3- Retrouver notre indépendance financière, ce qui implique une politique d’orthodoxie budgétaire : un État qui doit emprunter chaque année quelque cent quatre-vingt-dix milliards est nécessairement soumis aux exigences des puissances financières auxquelles il les emprunte. Par conséquent, échapper à la tutelle de la finance internationale passe par une politique d’équilibre budgétaire, et par la réforme des mécanismes de financement de l’État  ;
4- Simplifier les procédures bureaucratiques, traquer les pesanteurs administratives, supprimer les subventions considérables versées aux lobbies et à des programmes purement idéologiques de transformation sociale, diminuer drastiquement le nombre de comités d’études qui ne servent qu’à donner de confortables sinécures à des « copains », diminuer les budgets de communication, et réinjecter l’argent ainsi épargné dans l’économie en diminuant de manière importante les charges des petites entreprises, des artisans et des exploitations agricoles dont l’activité renforce le tissu social : n’oublions pas que ce sont eux qui créent les emplois ;
5- Libérer l’école afin de rendre aux parents la liberté, naturelle, de choisir l’éducation donnée à leurs enfants, contraindre ainsi l’éducation prétendument nationale à se réformer et à recentrer ses objectifs sur la transmission des savoirs essentiels et l’orientation des jeunes vers la formation professionnelle la plus adaptée à leurs capacités et à leurs talents.

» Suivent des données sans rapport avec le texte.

- H(+) + uridine + GTP ⇌ H(+) + GDP(2-) + UMP(2-) in the intracellular. GTP:uridine 5'-phosphotransferase (EC 2.7.1.48), encoded by COPRO5265_0375 or COPRO5265_0511 or MetaCyc_GH7M_371_MONOMER or MetaCyc_GH7M_506_MONOMER. KEGG R00968.
- H(+) + ADP + UMP(2-) ⇌ uridine + ATP in the intracellular. ATP:uridine 5'-phosphotransferase (EC 2.7.1.48), encoded by COPRO5265_0375 or COPRO5265_0511 or MetaCyc_GH7M_371_MONOMER or MetaCyc_GH7M_506_MONOMER. KEGG R00964.
- 2 H(+) + UDP + UMP(2-) ⇌ UTP (3-) + uridine in the intracellular. UTP:uridine 5'-phosphotransferase (EC 2.7.1.48), encoded by COPRO5265_0375 or COPRO5265_0511. KEGG R00967.
- 2 H(+) + UMP(2-) + IDP ⇌ uridine + ITP(3-) in the intracellular. ITP:uridine 5'-phosphotransferase (EC 2.7.1.48), encoded by COPRO5265_0375 or COPRO5265_0511. KEGG R00970.
- 2 H(+) + CMP + IDP ⇌ cytidine + ITP(3-) in the intracellular. ITP:cytidine 5'-phosphotransferase (EC 2.7.1.48), encoded by COPRO5265_0375 or COPRO5265_0511. KEGG R00962.
- H(+) + CMP + dADP ⇌ dATP + cytidine in the intracellular. dATP:cytidine 5'-phosphotransferase (EC 2.7.1.48), encoded by COPRO5265_0375 or COPRO5265_0511. KEGG R01548.
- 2 H(+) + CMP + dGDP ⇌ cytidine + dGTP(3-) in the intracellular. dGTP:cytidine 5'-phosphotransferase (EC 2.7.1.48), encoded by COPRO5265_0375 or COPRO5265_0511. KEGG R02091.
- 2 H(+) + dTDP + CMP ⇌ cytidine + dTTP(3-) in the intracellular. dTTP:cytidine 5'-phosphotransferase (EC 2.7.1.48), encoded by COPRO5265_0375 or COPRO5265_0511. KEGG R02096.
- 2 H(+) + CMP + dCDP ⇌ cytidine + dCTP(3-) in the intracellular. dCTP:cytidine 5'-phosphotransferase (EC 2.7.1.48), encoded by COPRO5265_0375 or COPRO5265_0511. KEGG R02371.
- H2O + CMP ⇌ cytidine + phosphate in the intracellular. Cytidine-5'-monophosphate phosphohydrolase (EC 3.1.3.1, 3.1.3.2, 3.1.3.5), encoded by COPRO5265_0564. KEGG R00511.
- cytidine + phosphate ⇌ alpha-D-ribose 1-phosphate(2-) + cytosine in the intracellular. Cytidine:orthophosphate alpha-D-ribosyltransferase (EC 2.4.2.2), encoded by COPRO5265_0792. KEGG R02296.
- H2O + cytidine ⇌ beta-D-ribose + cytosine in the intracellular. Cytidine ribohydrolase (EC 3.2.2.1, 3.2.2.3, 3.2.2.8), encoded by COPRO5265_0792. KEGG R02137.
- H(+) + H2O + cytosine ⇌ NH4(+) + uracil in the intracellular. Cytosine aminohydrolase (EC 3.5.4.1), no gene assigned. KEGG R00974.
- H(+) + H2O + 2'-deoxycytidine ⇌ NH4(+) + 2'-deoxyuridine in the intracellular. Deoxycytidine aminohydrolase (EC 3.5.4.14, 3.5.4.5), encoded by COPRO5265_0488. KEGG R02485.
- H(+) + dUMP + ADP ⇌ ATP + 2'-deoxyuridine in the intracellular. ATP:deoxyuridine 5'-phosphotransferase (EC 2.7.1.21, 2.7.1.76), encoded by COPRO5265_0834 or MetaCyc_GH7M_827_MONOMER. KEGG R02099.
- 2'-deoxyuridine + phosphate ⇌ uracil + 2-deoxy-alpha-D-ribose 1-phosphate(2-) in the intracellular. deoxyuridine:orthophosphate 2-deoxy-D-ribosyltransferase (EC 2.4.2.1, 2.4.2.2, 2.4.2.23, 2.4.2.4), encoded by COPRO5265_0791 or MetaCyc_GH7M_785_MONOMER. KEGG R02484.
- thymidine + phosphate ⇌ thymine + 2-deoxy-alpha-D-ribose 1-phosphate(2-) in the intracellular. thymidine:phosphate deoxy-alpha-D-ribosyltransferase (EC 2.4.2.2, 2.4.2.4), encoded by MetaCyc_GH7M_785_MONOMER. KEGG R01570.
- H(+) + thymine + NADPH ⇌ NADP(+) + 5,6-dihydrothymine in the intracellular. 5,6-Dihydrothymine:NADP+ oxidoreductase (EC 1.3.1.2), no gene assigned. KEGG R01415.
- H2O + 5,6-dihydrothymine ⇌ H(+) + 3-ureido-isobutyrate in the intracellular. 5,6-Dihydrothymine amidohydrolase (EC 3.5.2.2), encoded by MetaCyc_GH7M_1302_MONOMER. KEGG R03055.
- H(+) + (6R)-5,10-methylenetetrahydrofolate + dUMP + NADPH ⇌ dTMP + NADP(+) + (6S)-5,6,7,8-tetrahydrofolate in the intracellular. 5,10-methylenetetrahydrofolate,NADPH:dUMP C-methyltransferase (EC 2.1.1.148), encoded by COPRO5265_0833 or MetaCyc_GH7M_826_MONOMER. KEGG R06613.
- dTDP + ADP ⇌ dTMP + ATP in the intracellular. ATP:dTMP phosphotransferase (EC 2.7.4.12, 2.7.4.9), encoded by COPRO5265_0461 or MetaCyc_GH7M_456_MONOMER. KEGG R02094.
- H2O + dTMP ⇌ thymidine + phosphate in the intracellular. Thymidylate 5'-phosphohydrolase (EC 3.1.3.35, 3.1.3.5), encoded by COPRO5265_0564. KEGG R01569.
- H(+) + dTMP + ADP ⇌ ATP + thymidine in the intracellular. ATP:thymidine 5'-phosphotransferase (EC 2.7.1.21), encoded by COPRO5265_0834 or MetaCyc_GH7M_827_MONOMER. KEGG R01567.
- (6R)-5,10-methylenetetrahydrofolate + dUMP ⇌ dTMP + dihydrofolate(2-) in the intracellular. 5,10-Methylenetetrahydrofolate:dUMP C-methyltransferase (EC 2.1.1.45), no gene assigned. KEGG R02101.
- H(+) + thioredoxin disulfide + NADPH ⇌ thioredoxin + NADP(+) in the intracellular. NADPH:oxidized-thioredoxin oxidoreductase (EC 1.6.4.5, 1.8.1.9), encoded by COPRO5265_0219 or COPRO5265_0868 or MetaCyc_GH7M_217_MONOMER or MetaCyc_GH7M_861_MONOMER. KEGG R02016.
- H(+) + uracil + NADPH ⇌ NADP(+) + 5,6-dihydrouracil in the intracellular. 5,6-Dihydrouracil:NADP+ oxidoreductase (EC 1.3.1.1, 1.3.1.2), no gene assigned. KEGG R00978.
- H2O + 5,6-dihydrouracil ⇌ H(+) + N-carbamoyl-beta-alaninate in the intracellular. 5,6-Dihydrouracil amidohydrolase (EC 3.5.2.2), encoded by MetaCyc_GH7M_1302_MONOMER. KEGG R02269.
- thioredoxin + UDP ⇌ thioredoxin disulfide + H2O + dUDP in the intracellular. 2'-Deoxyuridine 5'-diphosphate:oxidized-thioredoxin 2'-oxidoreductase (EC 1.17.4.1), encoded by COPRO5265_0509 or MetaCyc_GH7M_504_MONOMER. KEGG R02018.
- H(+) + ATP + dUDP ⇌ dUTP(3-) + ADP in the intracellular. ATP:dUDP phosphotransferase (EC 2.7.4.6), encoded by COPRO5265_0436 or MetaCyc_GH7M_432_MONOMER. KEGG R02331.
- thioredoxin disulfide + H2O + dUTP(3-) ⇌ UTP (3-) + thioredoxin in the intracellular. 2'-Deoxyuridine 5'-triphosphate:oxydized-thioredoxin 2'-oxidoreductase (EC 1.17.4.2), encoded by COPRO5265_0007. KEGG R02023.
- thioredoxin + CTP(3-) ⇌ thioredoxin disulfide + H2O + dCTP(3-) in the intracellular. 2'-Deoxyuridine 5'-triphosphate:oxydized-thioredoxin 2'-oxidoreductase (EC 1.17.4.2), encoded by COPRO5265_0007. KEGG R02022.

6- Faire véritablement régner la justice dans ce pays, ce qui implique, notamment, de réécrire le préambule de la Constitution pour y réaffirmer solennellement l’autorité intangible du droit naturel, sans laquelle l’État de droit n’est qu’un leurre qui ne permet pas de faire régner la justice dans la société française ; ce qui implique de réformer le conseil constitutionnel, afin qu’il soit composé de personnalités indépendantes nommées par une autorité indépendante, et non de personnalités politiques nommées par des autorités politiques ; ce qui implique aussi de réformer l’École nationale de la magistrature pour que les magistrats soient des serviteurs objectifs de l’équité et non des militants au service d’une idéologie.
Cette union, le Roi, parce qu’il est indépendant des groupes de pression et des partis, peut la réaliser. Ce sursaut de la survie, parce qu’il a l’autorité et le temps, il peut en être le chef d’orchestre.